◆ **Source material**:
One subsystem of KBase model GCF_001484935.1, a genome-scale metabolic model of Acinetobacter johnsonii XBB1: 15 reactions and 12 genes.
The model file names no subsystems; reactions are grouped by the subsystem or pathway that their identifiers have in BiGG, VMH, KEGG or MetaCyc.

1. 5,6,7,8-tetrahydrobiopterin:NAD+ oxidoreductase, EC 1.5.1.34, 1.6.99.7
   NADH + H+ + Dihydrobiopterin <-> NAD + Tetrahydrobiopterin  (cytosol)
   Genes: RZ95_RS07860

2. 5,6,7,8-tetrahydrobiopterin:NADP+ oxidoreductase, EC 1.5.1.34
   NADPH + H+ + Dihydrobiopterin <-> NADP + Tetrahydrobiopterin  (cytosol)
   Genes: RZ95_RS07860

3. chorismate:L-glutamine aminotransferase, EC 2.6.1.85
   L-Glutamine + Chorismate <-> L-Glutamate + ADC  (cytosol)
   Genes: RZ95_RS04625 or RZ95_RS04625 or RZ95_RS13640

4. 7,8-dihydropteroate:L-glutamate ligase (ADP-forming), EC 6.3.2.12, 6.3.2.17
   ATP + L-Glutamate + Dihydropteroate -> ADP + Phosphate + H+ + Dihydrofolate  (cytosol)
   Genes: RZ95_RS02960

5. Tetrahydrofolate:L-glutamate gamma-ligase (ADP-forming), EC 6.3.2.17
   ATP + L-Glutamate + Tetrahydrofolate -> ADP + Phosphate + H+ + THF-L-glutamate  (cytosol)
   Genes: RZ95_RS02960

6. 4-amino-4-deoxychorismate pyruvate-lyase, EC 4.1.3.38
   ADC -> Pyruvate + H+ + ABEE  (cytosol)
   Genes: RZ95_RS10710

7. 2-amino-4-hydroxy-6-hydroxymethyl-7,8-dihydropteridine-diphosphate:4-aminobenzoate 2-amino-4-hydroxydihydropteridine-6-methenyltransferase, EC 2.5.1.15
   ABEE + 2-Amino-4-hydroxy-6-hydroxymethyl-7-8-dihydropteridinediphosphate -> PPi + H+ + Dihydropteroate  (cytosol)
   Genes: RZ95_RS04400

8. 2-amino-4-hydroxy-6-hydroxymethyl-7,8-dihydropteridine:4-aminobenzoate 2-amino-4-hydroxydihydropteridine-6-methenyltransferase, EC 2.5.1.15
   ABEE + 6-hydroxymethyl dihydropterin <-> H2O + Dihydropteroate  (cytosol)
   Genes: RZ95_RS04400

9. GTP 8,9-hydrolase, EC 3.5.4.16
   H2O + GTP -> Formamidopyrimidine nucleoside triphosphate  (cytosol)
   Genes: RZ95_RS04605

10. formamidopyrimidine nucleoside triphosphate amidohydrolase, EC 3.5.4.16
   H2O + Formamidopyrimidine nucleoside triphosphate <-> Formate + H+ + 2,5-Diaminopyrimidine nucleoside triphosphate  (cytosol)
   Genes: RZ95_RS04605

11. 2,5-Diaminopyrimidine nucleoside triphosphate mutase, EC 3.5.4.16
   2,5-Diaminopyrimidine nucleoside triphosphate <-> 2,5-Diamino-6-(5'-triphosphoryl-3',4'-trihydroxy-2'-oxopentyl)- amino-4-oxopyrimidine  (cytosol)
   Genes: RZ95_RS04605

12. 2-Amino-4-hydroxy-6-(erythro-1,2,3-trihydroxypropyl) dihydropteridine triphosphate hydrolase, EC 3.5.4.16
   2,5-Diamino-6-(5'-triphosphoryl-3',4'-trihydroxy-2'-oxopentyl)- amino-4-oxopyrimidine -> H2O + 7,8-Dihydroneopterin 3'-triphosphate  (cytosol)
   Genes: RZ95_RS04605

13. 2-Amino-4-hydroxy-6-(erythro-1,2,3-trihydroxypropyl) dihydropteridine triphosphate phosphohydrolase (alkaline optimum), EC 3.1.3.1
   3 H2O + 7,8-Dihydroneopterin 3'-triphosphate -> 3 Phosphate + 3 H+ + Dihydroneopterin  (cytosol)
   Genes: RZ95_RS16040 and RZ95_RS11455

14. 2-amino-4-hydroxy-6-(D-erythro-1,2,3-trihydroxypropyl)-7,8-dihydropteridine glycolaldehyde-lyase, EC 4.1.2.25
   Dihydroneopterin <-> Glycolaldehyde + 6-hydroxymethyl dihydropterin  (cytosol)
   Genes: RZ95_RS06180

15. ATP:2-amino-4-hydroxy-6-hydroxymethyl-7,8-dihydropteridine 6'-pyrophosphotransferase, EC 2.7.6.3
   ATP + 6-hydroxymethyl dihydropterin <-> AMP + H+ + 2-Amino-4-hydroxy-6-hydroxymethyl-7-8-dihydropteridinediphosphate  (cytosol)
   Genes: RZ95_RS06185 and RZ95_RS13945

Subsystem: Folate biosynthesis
==
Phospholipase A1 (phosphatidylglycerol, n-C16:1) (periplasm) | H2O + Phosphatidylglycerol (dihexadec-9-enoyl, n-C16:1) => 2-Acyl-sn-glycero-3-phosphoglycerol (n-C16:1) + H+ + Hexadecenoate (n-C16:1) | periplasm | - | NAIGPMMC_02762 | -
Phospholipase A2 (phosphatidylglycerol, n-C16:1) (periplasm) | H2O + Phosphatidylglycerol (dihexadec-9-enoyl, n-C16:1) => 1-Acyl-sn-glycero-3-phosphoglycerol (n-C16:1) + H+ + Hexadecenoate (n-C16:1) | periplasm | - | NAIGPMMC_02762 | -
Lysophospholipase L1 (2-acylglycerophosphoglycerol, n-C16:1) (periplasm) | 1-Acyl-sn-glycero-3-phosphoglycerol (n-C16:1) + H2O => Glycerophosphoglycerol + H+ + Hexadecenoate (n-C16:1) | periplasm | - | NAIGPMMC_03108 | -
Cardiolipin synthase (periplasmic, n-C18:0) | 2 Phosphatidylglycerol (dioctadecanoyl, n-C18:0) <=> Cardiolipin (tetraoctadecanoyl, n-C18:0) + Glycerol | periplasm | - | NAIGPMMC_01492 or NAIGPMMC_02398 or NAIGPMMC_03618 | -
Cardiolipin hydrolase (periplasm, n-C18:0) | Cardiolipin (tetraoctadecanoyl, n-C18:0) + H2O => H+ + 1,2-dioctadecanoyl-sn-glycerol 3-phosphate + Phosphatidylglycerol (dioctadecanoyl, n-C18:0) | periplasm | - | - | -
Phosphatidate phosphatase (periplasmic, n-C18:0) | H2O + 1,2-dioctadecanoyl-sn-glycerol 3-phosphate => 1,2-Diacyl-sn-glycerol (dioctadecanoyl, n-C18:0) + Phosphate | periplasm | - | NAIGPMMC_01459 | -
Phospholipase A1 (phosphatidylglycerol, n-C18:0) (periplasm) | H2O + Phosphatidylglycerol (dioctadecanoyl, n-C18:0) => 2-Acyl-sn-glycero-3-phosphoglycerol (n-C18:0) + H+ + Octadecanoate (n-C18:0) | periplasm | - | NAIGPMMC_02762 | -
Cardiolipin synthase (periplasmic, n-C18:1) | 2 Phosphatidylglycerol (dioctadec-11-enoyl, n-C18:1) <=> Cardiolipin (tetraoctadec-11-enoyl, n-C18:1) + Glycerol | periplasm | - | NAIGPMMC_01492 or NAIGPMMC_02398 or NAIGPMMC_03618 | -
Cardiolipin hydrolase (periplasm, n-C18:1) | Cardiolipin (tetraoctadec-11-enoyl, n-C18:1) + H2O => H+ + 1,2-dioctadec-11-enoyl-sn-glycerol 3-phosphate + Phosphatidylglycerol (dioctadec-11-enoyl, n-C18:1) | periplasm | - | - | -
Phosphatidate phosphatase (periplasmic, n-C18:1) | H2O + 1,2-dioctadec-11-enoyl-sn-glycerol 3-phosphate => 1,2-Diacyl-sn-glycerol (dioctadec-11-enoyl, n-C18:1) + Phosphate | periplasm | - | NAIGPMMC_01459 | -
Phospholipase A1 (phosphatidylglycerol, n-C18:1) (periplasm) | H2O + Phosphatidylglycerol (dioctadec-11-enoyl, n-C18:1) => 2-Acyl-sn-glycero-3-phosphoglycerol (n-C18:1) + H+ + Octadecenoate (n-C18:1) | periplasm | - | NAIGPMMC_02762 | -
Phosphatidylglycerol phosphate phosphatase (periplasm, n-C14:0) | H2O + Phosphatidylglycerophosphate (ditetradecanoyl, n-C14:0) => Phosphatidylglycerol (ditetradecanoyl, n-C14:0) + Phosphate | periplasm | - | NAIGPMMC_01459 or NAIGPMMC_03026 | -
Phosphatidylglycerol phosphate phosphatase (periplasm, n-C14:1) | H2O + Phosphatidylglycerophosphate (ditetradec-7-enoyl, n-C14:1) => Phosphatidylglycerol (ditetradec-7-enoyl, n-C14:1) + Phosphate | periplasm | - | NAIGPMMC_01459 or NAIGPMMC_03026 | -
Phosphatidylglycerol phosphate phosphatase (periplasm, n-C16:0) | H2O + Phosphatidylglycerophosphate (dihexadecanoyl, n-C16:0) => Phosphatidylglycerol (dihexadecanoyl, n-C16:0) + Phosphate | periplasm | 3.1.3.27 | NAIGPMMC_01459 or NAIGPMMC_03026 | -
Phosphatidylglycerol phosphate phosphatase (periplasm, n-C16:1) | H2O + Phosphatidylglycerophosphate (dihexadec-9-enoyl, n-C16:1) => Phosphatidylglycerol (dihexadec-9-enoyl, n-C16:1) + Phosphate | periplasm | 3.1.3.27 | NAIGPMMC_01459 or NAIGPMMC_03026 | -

◆ **What to produce**:
What you give back must be the stretch above, starting at the line with "The model file" and ending at the line with "L-Glutamine + Chorismate", copied exactly.

◆ **Solution to the problem**:
The model file names no subsystems; reactions are grouped by the subsystem or pathway that their identifiers have in BiGG, VMH, KEGG or MetaCyc.

1. 5,6,7,8-tetrahydrobiopterin:NAD+ oxidoreductase, EC 1.5.1.34, 1.6.99.7
   NADH + H+ + Dihydrobiopterin <-> NAD + Tetrahydrobiopterin  (cytosol)
   Genes: RZ95_RS07860

2. 5,6,7,8-tetrahydrobiopterin:NADP+ oxidoreductase, EC 1.5.1.34
   NADPH + H+ + Dihydrobiopterin <-> NADP + Tetrahydrobiopterin  (cytosol)
   Genes: RZ95_RS07860

3. chorismate:L-glutamine aminotransferase, EC 2.6.1.85
   L-Glutamine + Chorismate <-> L-Glutamate + ADC  (cytosol)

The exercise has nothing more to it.